The top chart is the S & P 500 from about July 1990 to April 1997.
The bottom chart is the VIX for about the same period.
Under the VIX Asset Allocation Model, as currently configured, I can see that this market is in a bear market at the start of the VIX chart. The pattern is characteristic of the Phase 1 Unstable VIX Pattern. The S & P chart starts at 361 in July 1990. By the end of 1990, it is at 321. During that period, the VIX starts at around 21, shoots up to over 33 in August, falls down to around 21 in November, and then back to 36.2 on 1/14/91. ^VIX: Historical Prices for CBOE VOLATILITY INDEX
That day marked the highest reading in the VIX until 1997. The VIX starts to drift down in January so by the end of the month the VIX closes at 20.91. It then spends February moving in the low 20s with some tentative moves below 20. On March 12th, it closes at 18.82, on the 13th at 16.09, and at 14.94 on the 14th. ^VIX: Historical Prices for CBOE VOLATILITY INDEX
On March 14th, 1991, the S & P 500 was at 373.5.
The VIX is in a STABLE VIX PATTERN of below 20 and stays in that pattern until the Trigger Event in 1997. ^VIX: Historical Prices for CBOE VOLATILITY INDEX
On April 30, 1997, the S & P closed at 801.34 ^GSPC: Historical Prices for S&P 500 INDEX
I think that is conclusive of the historical value of my VIX Asset Allocation Model.
Many people claim that there is no predictive value to the VIX. VIX Up, Market Down?
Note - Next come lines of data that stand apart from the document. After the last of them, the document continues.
One subsystem of 1944635.3 (emmamglass/ProbioticsAndWomensHealth), a genome-scale metabolic model of Sutterella seckii: 13 reactions and 11 genes.
The model file names no subsystems; reactions are grouped by the subsystem or pathway that their identifiers have in BiGG, VMH, KEGG or MetaCyc.

- H2O + GTP -> 8-amino-2,12,12-trihydroxy-4,4a,5a,6,9,10,11,11a,12,12a-decahydro-[1,3,2]dioxaphosphinino[4',5':5,6]pyrano[3,2-g]pteridine 2-oxide + PPi + H+ in the cytosol. Molybdenum Cofactor Biosynthesis Protein 1 (EC 4.1.99.18), encoded by sutk:FG381_05470.
- H2O + GTP -> Formamidopyrimidine nucleoside triphosphate + H+ in the cytosol. Gtp 8,9-Hydrolase (EC 3.5.4.16), encoded by sutk:FG381_08300 or ruj:E5Z56_03445.
- H2O + Formamidopyrimidine nucleoside triphosphate <-> 2,5-Diaminopyrimidine nucleoside triphosphate + Formate + H+ in the cytosol. Formamidopyrimidine Nucleoside Triphosphate Amidohydrolase (EC 3.5.4.16), encoded by sutk:FG381_08300 or ruj:E5Z56_03445.
- 2,5-Diaminopyrimidine nucleoside triphosphate <-> 2,5-Diamino-6-(5'-triphosphoryl-3',4'-trihydroxy-2'-oxopentyl)- amino-4-oxopyrimidine in the cytosol. 2,5-Diaminopyrimidine Nucleoside Triphosphate Mutase (EC 3.5.4.16), encoded by sutk:FG381_08300 or ruj:E5Z56_03445.
- 2,5-Diamino-6-(5'-triphosphoryl-3',4'-trihydroxy-2'-oxopentyl)- amino-4-oxopyrimidine -> 7,8-Dihydroneopterin 3'-triphosphate + H2O in the cytosol. 2-Amino-4-Hydroxy-6-(Erythro-1,2,3-Trihydroxypropyl) Dihydropteridine Triphosphate Hydrolase (EC 3.5.4.16), encoded by sutk:FG381_08300 or ruj:E5Z56_03445.
- 3 H2O + 7,8-Dihydroneopterin 3'-triphosphate -> 3 Phosphate + 2 H+ + Dihydroneopterin in the cytosol. 2-Amino-4-Hydroxy-6-(Erythro-1,2,3-Trihydroxypropyl) Dihydropteridine Triphosphate Phosphohydrolase (Alkaline Optimum) (EC 3.1.3.1), encoded by llm:llmg_1854 or sutk:FG381_12495.
- Dihydroneopterin <-> Glycolaldehyde + 6-hydroxymethyl dihydropterin in the cytosol. Dihydroneopterin Aldolase (EC 4.1.2.25), encoded by sutk:FG381_07625.
- 6-hydroxymethyl dihydropterin + ATP <-> 2-Amino-4-hydroxy-6-hydroxymethyl-7-8-dihydropteridinediphosphate + AMP + 2 H+ in the cytosol. 2-amino-4-hydroxy-6-hydroxymethyldihydropteridine diphosphokinase (EC 2.7.6.3), encoded by sutk:FG381_09425.
- ABEE + 2-Amino-4-hydroxy-6-hydroxymethyl-7-8-dihydropteridinediphosphate -> PPi + Dihydropteroate in the cytosol. (2-amino-4-hydroxy-7,8-dihydropteridin-6-yl)methyl-diphosphate:4-aminobenzoate 2-amino-4-hydroxydihydropteridine-6-methenyltransferase (EC 2.5.1.15), encoded by sutk:FG381_06275.
- Dihydropteroate + ATP + L-Glutamate -> Dihydrofolate + ADP + Phosphate + H+ in the cytosol. 7,8-dihydrofolate synthetase (EC 6.3.2.12, 6.3.2.17), encoded by sutk:FG381_10720.
- ABEE + 6-hydroxymethyl dihydropterin <-> H2O + Dihydropteroate in the cytosol. 2-Amino-4-hydroxy-6-hydroxymethyl-7,8-dihydropteridine:4- (EC 2.5.1.15), encoded by sutk:FG381_06275.
- H2O + 7,8-Dihydroneopterin 3'-triphosphate -> Dihydroneopterin phosphate + PPi + H+ in the cytosol. Dihydroneopterin triphosphate pyrophosphatase (EC 3.6.1.-, 3.6.1.67), encoded by mmk:MU9_2014.
- 2-amino-4-oxo-4,7-dihydro-3H-pyrrolo[2,3-d]pyrimidine-5-carboxylate + ATP + NH3 -> 7-Cyano-7-deazaguanine + H2O + ADP + Phosphate + H+ in the cytosol. 7-carboxy-7-carbaguanine:ammonia ligase (ADP-forming) (EC 6.3.4.20), encoded by sutk:FG381_08700.

Subsystem: Folate biosynthesis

Others assert that "there is nothing monstrously significant about any absolute number in the VIX" Minyanville
I would remind the reader to look at the charts from 2004 to 2007 and the one from 2007. Then look at the formation of the Phase 2 of the Unstable VIX Pattern in September 2008, and the long chart of the current Unstable VIX Pattern.
What are these people looking at, it is just plain as day to me.
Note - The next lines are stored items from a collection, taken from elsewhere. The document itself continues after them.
Pathway: Ubiquinone and other terpenoid-quinone biosynthesis - Stutzerimonas stutzeri CCUG 29243
KEGG pathway psc00130
Organism: Stutzerimonas stutzeri CCUG 29243 (Prokaryotes > Bacteria > other Gammaproteobacteria > Stutzerimonas)
Class: Metabolism > Metabolism of cofactors and vitamins

Ubiquinone (UQ), also called coenzyme Q, and plastoquinone (PQ) are electron carriers in oxidative phosphorylation and photosynthesis, respectively. The quinoid nucleus of ubiquinone is derived from the shikimate pathway; 4-hydroxybenzoate is directly formed from chorismate in bacteria, while it can be formed from either chorismate or tyrosine in yeast. The following biosynthesis of terpenoid moiety involves reactions of prenylation, decarboxylation, and three hydroxylations alternating with three methylations. The order of these reactions are somewhat different between bacteria and yeast. Phylloquinone (vitamin K1), menaquinone (vitamin K2), and tocopherol (vitamin E) are fat-soluble vitamins. Phylloquinone is a compound present in all photosynthetic plants serving as a cofactor for photosystem I-mediated electron transport. Menaquinone is an obligatory component of the electron-transfer pathway in bacteria.

## Ubiquinone biosynthesis, prokaryotes, chorismate (+ polyprenyl-PP) => ubiquinol (module M00117, complete in this genome)
(1) Chorismate <=> 4-Hydroxybenzoate. 4-Hydroxybenzoate + Pyruvate <=> Chorismate (R01302, EC 4.1.3.40). Catalysed by chorismate lyase: A458_19235.
(2) 4-Hydroxybenzoate + all-trans-Polyprenyl diphosphate => 4-Hydroxy-3-polyprenylbenzoate. all-trans-Polyprenyl diphosphate + 4-Hydroxybenzoate <=> 4-Hydroxy-3-polyprenylbenzoate + Diphosphate (R05000, EC 2.5.1.39). Catalysed by 4-hydroxybenzoate polyprenyltransferase: ubiA (A458_19240).
(3) 4-Hydroxy-3-polyprenylbenzoate => 2-Polyprenylphenol. 2-Polyprenylphenol + CO2 <=> 4-Hydroxy-3-polyprenylbenzoate (R04985, EC 4.1.1.98). Catalysed by 4-hydroxy-3-polyprenylbenzoate decarboxylase: A458_18660; flavin prenyltransferase: A458_03065.
(4) 2-Polyprenylphenol => 2-Polyprenyl-6-hydroxyphenol. 2-Polyprenylphenol + NADPH + H+ + Oxygen <=> 2-Polyprenyl-6-hydroxyphenol + NADP+ + H2O (R08768, EC 1.14.13.240). Catalysed by 2-polyprenylphenol 6-hydroxylase: A458_00945.
(5) 2-Polyprenyl-6-hydroxyphenol => 2-Polyprenyl-6-methoxyphenol. 2-Polyprenyl-6-hydroxyphenol + S-Adenosyl-L-methionine <=> 2-Polyprenyl-6-methoxyphenol + S-Adenosyl-L-homocysteine (R08769, EC 2.1.1.222). Catalysed by 2-polyprenyl-6-hydroxyphenyl methylase / 3-demethylubiquinone-9 3-methyltransferase: A458_12315.
(6) 2-Polyprenyl-6-methoxyphenol => 2-Methoxy-6-all-trans-polyprenyl-1,4-benzoquinol. 2-Polyprenyl-6-methoxyphenol + Oxygen <=> 2-Methoxy-6-all-trans-polyprenyl-1,4-benzoquinol + H2O (R12658, EC 1.14.13.-). Catalysed by 2-octaprenyl-6-methoxyphenol hydroxylase: A458_00935.
(7) 2-Methoxy-6-all-trans-polyprenyl-1,4-benzoquinol => 5-Methoxy-2-methyl-3-(all-trans-polyprenyl)benzene-1,4-diol. S-Adenosyl-L-methionine + 2-Methoxy-6-all-trans-polyprenyl-1,4-benzoquinol <=> S-Adenosyl-L-homocysteine + 5-Methoxy-2-methyl-3-(all-trans-polyprenyl)benzene-1,4-diol (R09737, EC 2.1.1.201). Catalysed by demethylmenaquinone methyltransferase / 2-methoxy-6-polyprenyl-1,4-benzoquinol methylase: ubiE (A458_19720).
(8) 5-Methoxy-2-methyl-3-(all-trans-polyprenyl)benzene-1,4-diol => 3-Demethylubiquinol. 5-Methoxy-2-methyl-3-(all-trans-polyprenyl)benzene-1,4-diol + Reduced acceptor + Oxygen <=> 3-Demethylubiquinol + Acceptor + H2O (R12067, EC 1.14.99.60). Catalysed by 3-demethoxyubiquinol 3-hydroxylase: A458_18235.
(9) 3-Demethylubiquinol => Ubiquinol. S-Adenosyl-L-methionine + 3-Demethylubiquinol <=> S-Adenosyl-L-homocysteine + Ubiquinol (R12657, EC 2.1.1.64). Catalysed by 2-polyprenyl-6-hydroxyphenyl methylase / 3-demethylubiquinone-9 3-methyltransferase: A458_12315.

## Ubiquinone biosynthesis, O2-independent, prokaryotes, chorismate (+ polyprenyl-PP) => ubiquinol (module M00989, complete in this genome)
(1) Chorismate <=> 4-Hydroxybenzoate. Reaction R01302 (A458_19235), as in step 1 of module M00117.
(2) 4-Hydroxybenzoate + all-trans-Polyprenyl diphosphate => 4-Hydroxy-3-polyprenylbenzoate. Reaction R05000 (ubiA), as in step 2 of module M00117.
(3) 4-Hydroxy-3-polyprenylbenzoate => 2-Polyprenylphenol. Reaction R04985 (A458_18660, A458_03065), as in step 3 of module M00117.
(4) 2-Polyprenylphenol => 2-Polyprenyl-6-hydroxyphenol. 2-Polyprenylphenol + Prephenate + Acceptor <=> 2-Polyprenyl-6-hydroxyphenol + Phenylpyruvate + CO2 + Reduced acceptor (R13439, EC 1.97.1.15). Catalysed by 2-(all-trans-polyprenyl)phenol 6-hydroxylase (prephenate) UbiU: A458_14175; 2-(all-trans-polyprenyl)phenol 6-hydroxylase (prephenate) UbiV: A458_14170.
(5) 2-Polyprenyl-6-hydroxyphenol => 2-Polyprenyl-6-methoxyphenol. Reaction R08769 (A458_12315), as in step 5 of module M00117.
(6) 2-Polyprenyl-6-methoxyphenol => 2-Methoxy-6-all-trans-polyprenyl-1,4-benzoquinol. 2-Polyprenyl-6-methoxyphenol + Prephenate + Acceptor <=> 2-Methoxy-6-all-trans-polyprenyl-1,4-benzoquinol + Phenylpyruvate + CO2 + Reduced acceptor (R13440, EC 1.97.1.15). Catalysed by 2-(all-trans-polyprenyl)phenol 6-hydroxylase (prephenate) UbiU: A458_14175; 2-(all-trans-polyprenyl)phenol 6-hydroxylase (prephenate) UbiV: A458_14170.
(7) 2-Methoxy-6-all-trans-polyprenyl-1,4-benzoquinol => 5-Methoxy-2-methyl-3-(all-trans-polyprenyl)benzene-1,4-diol. Reaction R09737 (ubiE), as in step 7 of module M00117.
(8) 5-Methoxy-2-methyl-3-(all-trans-polyprenyl)benzene-1,4-diol => 3-Demethylubiquinol. 5-Methoxy-2-methyl-3-(all-trans-polyprenyl)benzene-1,4-diol + Prephenate + Acceptor <=> 3-Demethylubiquinol + Phenylpyruvate + CO2 + Reduced acceptor (R13441, EC 1.97.1.15). Catalysed by 2-(all-trans-polyprenyl)phenol 6-hydroxylase (prephenate) UbiU: A458_14175; 2-(all-trans-polyprenyl)phenol 6-hydroxylase (prephenate) UbiV: A458_14170.
(9) 3-Demethylubiquinol => Ubiquinol. Reaction R12657 (A458_12315), as in step 9 of module M00117.

## Further reactions
* 1,4-Dihydroxy-2-naphthoyl-CoA => 1,4-Dihydroxy-2-naphthoate. 1,4-Dihydroxy-2-naphthoyl-CoA + H2O <=> 1,4-Dihydroxy-2-naphthoate + CoA (R07262, EC 3.1.2.28). Catalysed by 1,4-dihydroxy-2-naphthoyl-CoA hydrolase: A458_11355.
* 1,4-Dihydroxy-2-naphthoate + all-trans-Polyprenyl diphosphate => Demethylmenaquinol. all-trans-Polyprenyl diphosphate + 1,4-Dihydroxy-2-naphthoate <=> Demethylmenaquinol + Diphosphate + CO2 (R10757, EC 2.5.1.74). Catalysed by 1,4-dihydroxy-2-naphthoate polyprenyltransferase: A458_05305.
* Demethylmenaquinol => Menaquinol. Demethylmenaquinol + S-Adenosyl-L-methionine <=> Menaquinol + S-Adenosyl-L-homocysteine (R09736, EC 2.1.1.163). Catalysed by demethylmenaquinone methyltransferase / 2-methoxy-6-polyprenyl-1,4-benzoquinol methylase: ubiE.
* Phylloquinone => Phylloquinol. Phylloquinone + NADH + H+ <=> Phylloquinol + NAD+ (R03816, EC 1.6.5.2). Catalysed by NAD(P)H dehydrogenase (quinone): A458_08710; NAD(P)H dehydrogenase (quinone): A458_11820, A458_14285, A458_14795.
* Links 2-Polyprenyl-3-methyl-6-methoxy-1,4-benzoquinone and 2-Polyprenyl-3-methyl-5-hydroxy-6-methoxy-1,4-benzoquinone. 2-Polyprenyl-3-methyl-6-methoxy-1,4-benzoquinone + Reduced acceptor + Oxygen <=> 2-Polyprenyl-3-methyl-5-hydroxy-6-methoxy-1,4-benzoquinone + Acceptor + H2O (R08775, EC 1.14.13.-). Catalysed by 3-demethoxyubiquinol 3-hydroxylase: A458_18235.
* Menaquinone => Menaquinol. Menaquinone + H+ + NADH <=> Menaquinol + NAD+ (R02964, EC 1.6.5.2). Catalysed by NAD(P)H dehydrogenase (quinone): A458_08710; NAD(P)H dehydrogenase (quinone): A458_11820, A458_14285, A458_14795.
* 3-(4-Hydroxyphenyl)pyruvate => Homogentisate. 3-(4-Hydroxyphenyl)pyruvate + Oxygen <=> Homogentisate + CO2 (R02521, EC 1.13.11.27). Catalysed by 4-hydroxyphenylpyruvate dioxygenase: A458_17460.
* 4-Hydroxybenzoyl-CoA => 4-Hydroxybenzoate. 4-Hydroxybenzoyl-CoA + H2O <=> 4-Hydroxybenzoate + CoA (R01301, EC 3.1.2.23). Catalysed by 4-hydroxybenzoyl-CoA thioesterase: A458_14700.
* 2-Polyprenyl-6-methoxyphenol + Oxygen <=> 2-Polyprenyl-6-methoxy-1,4-benzoquinone + H2O (R08773, EC 1.14.13.-). Catalysed by 2-octaprenyl-6-methoxyphenol hydroxylase: A458_00935.
* 2-Polyprenyl-6-methoxy-1,4-benzoquinone + S-Adenosyl-L-methionine <=> 2-Polyprenyl-3-methyl-6-methoxy-1,4-benzoquinone + S-Adenosyl-L-homocysteine (R08774). Catalysed by demethylmenaquinone methyltransferase / 2-methoxy-6-polyprenyl-1,4-benzoquinol methylase: ubiE.

## Other genes on the map
* A458_14165: hypothetical protein [K24843]

## Compounds on the map
L-Tyrosine; 4-Hydroxybenzoate; p-Coumaroyl-CoA; Chorismate; Geranyl diphosphate; Geranylgeranyl diphosphate; Ubiquinol; trans-Cinnamate; Homogentisate; 4-Coumarate; Menaquinone; Isochorismate; 3-(4-Hydroxyphenyl)pyruvate; Phylloquinone; alpha-Tocopherol; gamma-Tocopherol; 2-Succinylbenzoate; 4-Hydroxybenzoyl-CoA; 2-Succinylbenzoyl-CoA; Phylloquinol; 1,4-Dihydroxy-2-naphthoate; (R)-3-(4-Hydroxyphenyl)lactate; 4-(beta-D-Glucosyloxy)benzoate; all-trans-Nonaprenyl diphosphate; Phytyl diphosphate; 2-Polyprenylphenol; (1R,6R)-6-Hydroxy-2-succinylcyclohexa-2,4-diene-1-carboxylate; Menaquinol; all-trans-Polyprenyl diphosphate; 4-Hydroxy-3-polyprenylbenzoate; Vitamin K1 epoxide; Spirodilactone; Geranylhydroquinone; 2-Phytyl-1,4-naphthoquinone; delta-Tocopherol; beta-Tocopherol; alpha-Tocotrienol; beta-Tocotrienol; gamma-Tocotrienol; delta-Tocotrienol; 1,4-Dihydroxy-2-naphthoyl-CoA; 2-Methyl-6-phytylquinol; 2,3-Dimethyl-5-phytylquinol; 2-Succinyl-5-enolpyruvyl-6-hydroxy-3-cyclohexene-1-carboxylate; Plastoquinol-9; Futalosine; Dehypoxanthine futalosine; Cyclic dehypoxanthine futalosine; 1,4-Dihydroxy-6-naphthoate; Shikonin; 2-Polyprenyl-6-hydroxyphenol; 2-Polyprenyl-6-methoxyphenol; 3,4-Dihydroxy-5-polyprenylbenzoate; 3-Methoxy-4-hydroxy-5-polyprenylbenzoate; 2-Methyl-6-solanyl-1,4-benzoquinol; Geranyl-hydroxybenzoate; 3''-Hydroxy-geranylhydroquinone; Deoxyshikonin; Dihydroechinofuran; Dihydroshikonofuran; Demethylmenaquinol; 2-Methoxy-6-all-trans-polyprenyl-1,4-benzoquinol; 5-Methoxy-2-methyl-3-(all-trans-polyprenyl)benzene-1,4-diol; 2,3-Epoxymenaquinone; 6-Geranylgeranyl-2-methylbenzene-1,4-diol; 6-Geranylgeranyl-2,3-dimethylbenzene-1,4-diol; 3-[(1-Carboxyvinyl)oxy]benzoate; 6-Amino-6-deoxyfutalosine; Demethylphylloquinol; 3-Demethylubiquinol; 2-Carboxy-1,4-naphthoquinone

## Modules complete in this genome
* Ubiquinone biosynthesis, prokaryotes, chorismate (+ polyprenyl-PP) => ubiquinol (M00117)
* Ubiquinone biosynthesis, O2-independent, prokaryotes, chorismate (+ polyprenyl-PP) => ubiquinol (M00989)

## Related pathways
* Oxidative phosphorylation; Phenylalanine, tyrosine and tryptophan biosynthesis; Terpenoid backbone biosynthesis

Some also say that a one month forward index of volatility can not be an indicator of longer term cyclical moves in the market. I would just respond with several comments. It has proven so far that it can be used as an indicator for longer term stock asset allocations. But I would add a few other comments. It is continuous. So high levels of volatility over 20 is a continuous elevated movement of volatility over time, as shown by the movement in the VIX since August 2007 to now. Second, the initial spike out of the Stable VIX Pattern to around 30, the Trigger Event, is invariably connected to some unsettling event in the market. It is a rational fear causing the volatility. Look at the chart from 2007. The market was continually being jolted, with 3 separate Trigger Events between August 2007 through January 2008. The duration, intensity, and closeness in time indicate something extremely unsettling is occurring in the real world. We know for certain what those events were then and now. Lastly, I made the point in a prior post that a large segment of investors make pricing decisions based on the here and now. Heightened Volatility=More Risk=Potential for Lower Prices to Compensate for the Increased Risks So an enhanced level of volatility now, or predicted over the next 30 days, will cause many to price stocks lower to compensate for the perceived increase in risk for that asset class.